Routine postprocedure ultrasound increases rate of detection of femoral arterial thrombosis in infants after cardiac catheterization.
OBJECTIVES: To examine the effect of implementing postcatheterization ultrasound (US) on femoral arterial thrombosis detection rates and factors associated with thrombosis in infants. BACKGROUND: Although femoral arterial thrombosis is an uncommon complication of cardiac catheterization, it can cause limb threatening complications. Previous studies assessing the utility of postprocedure US to detect thrombosis in infants have utilized US as an adjunct to standard clinical detection methods, are small scale, or include small cohorts of infants within older populations. METHODS: We reviewed institutional records of patients 0-12 months undergoing catheterization from 2007 to 2016. Demographics and procedural data were compared between the thrombosis and non-thrombosis group. Pre- and post-US groups were compared for detected thrombosis rate. Using univariate and multivariable analyses, we identified factors associated with thrombosis. RESULTS: In total, 270 patients underwent 509 catheterizations, with 40 (7.9%) documented thromboses. The rate of thrombus detection in patients younger than 6 months increased from 8.3% to 23.4% (P = 0.006) after implementing routine US. On multivariable analysis, lower weight (P < 0.001), larger arterial sheath size (P < 0.001), and longer procedure duration (P = 0.003) were independently associated with higher odds of thrombosis.

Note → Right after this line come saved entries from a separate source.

Propanoate metabolism in Bacteroides plebeius (metagenomic species pangenome msp_0016)
Subsystem of Gut microbiome atlas model msp_0016, a genome-scale metabolic model of Bacteroides plebeius (metagenomic species pangenome msp_0016). It holds 16 reactions.
The model file names no subsystems; reactions are grouped by the subsystem or pathway that their identifiers have in BiGG, VMH, KEGG or MetaCyc.

- NADP + CoA + 3-Oxopropanoate → NADPH + H+ + Malonyl-CoA in the cytosol. 3-Oxopropanoate:NADP+ oxidoreductase (decarboxylating, (EC 1.2.1.18), no gene assigned.
- CoA + Propionyladenylate → AMP + Propionyl-CoA in the cytosol. Propinol adenylate:CoA ligase (AMP-forming) (EC 6.2.1.1, 6.2.1.17), no gene assigned.
- Phosphate + H+ + Propionyl-CoA ⇌ CoA + Propionyl phosphate in the cytosol. acetyl-CoA:phosphate acetyltransferase (EC 2.3.1.8), no gene assigned.
- ADP + Propionyl phosphate → ATP + H+ + Propionate in the cytosol. ATP:acetate phosphotransferase (EC 2.7.2.1, 2.7.2.15), no gene assigned.
- Propionyl-CoA + Electron-transferring flavoprotein ⇌ Acrylyl-CoA + Reduced electron-transferring flavoprotein in the cytosol. Propanoyl-CoA:(acceptor) 2,3-oxidoreductase (EC 1.3.99.3), no gene assigned.
- Lactoyl-CoA ⇌ H2O + Acrylyl-CoA in the cytosol. Lactoyl-CoA hydro-lyase (EC 4.2.1.54), no gene assigned.
- CoA + 2-Oxobutyrate + 2 Oxidizedferredoxin ⇌ CO2 + 2 H+ + Propionyl-CoA + 2 Reducedferredoxin in the cytosol. 2-oxobutanoate:ferredoxin 2-oxidoreductase (CoA-propanoylating) (EC 1.2.7.1, 1.2.7.2), no gene assigned.
- NADH + H+ + 2-Oxobutyrate → NAD + 2-Hydroxybutyrate in the cytosol. 2-Hydroxybutyrate:NAD+ oxidoreductase (EC 1.1.1.27), no gene assigned.
- PPi + Propionyladenylate → ATP + H+ + Propionate in the cytosol. Propanoate:CoA ligase (AMP-forming) (EC 6.2.1.1, 6.2.1.17), no gene assigned.
- Acetate + Acetoacetyl-CoA ⇌ Acetyl-CoA + Acetoacetate in the cytosol. Acetoacetyl-CoA:acetate CoA-transferase (EC 2.8.3.8), no gene assigned.
- NADH + H+ + L-Lactaldehyde → NAD + 1,2-Propanediol in the cytosol. Propane-1,2-diol:NAD+ oxidoreductase (EC 1.1.1.77), no gene assigned.
- 1,2-Propanediol → H2O + Propanal in the cytosol. Propane-1,2-diol hydro-lyase (EC 4.2.1.28), no gene assigned.
- NADH + H+ + Propanal → NAD + Optal in the cytosol. Propane-1,3-diol:NAD+ 1-oxidoreductase (EC 1.1.1.202), no gene assigned.
- NAD + CoA + 3-Oxo-2-methylpropanoate → NADH + H+ + L-methylmalonyl-CoA in the cytosol. 3-Oxopropanoate:NAD+ oxidoreductase (decarboxylating, (EC 1.2.1.18), no gene assigned.
- 2-Methylcitrate ⇌ H2O + cis-2-Methylaconitate in the cytosol. 2-Hydroxybutane-1,2,3-tricarboxylate hydro-lyase (EC 4.2.1.79), no gene assigned.
- CoA + 2-Oxobutyrate → Formate + Propionyl-CoA in the cytosol. Acetyl-CoA:formate C-acetyltransferase (EC 2.3.1.54), no gene assigned.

CONCLUSIONS: Higher rates of femoral arterial thrombosis detection were observed since implementing an US screening program. Further studies are needed to evaluate age-related changes in hemostasis in this population and how advanced screening methods and anticoagulation protocols may help improve short-term and long-term sequelae of femoral arterial thrombosis.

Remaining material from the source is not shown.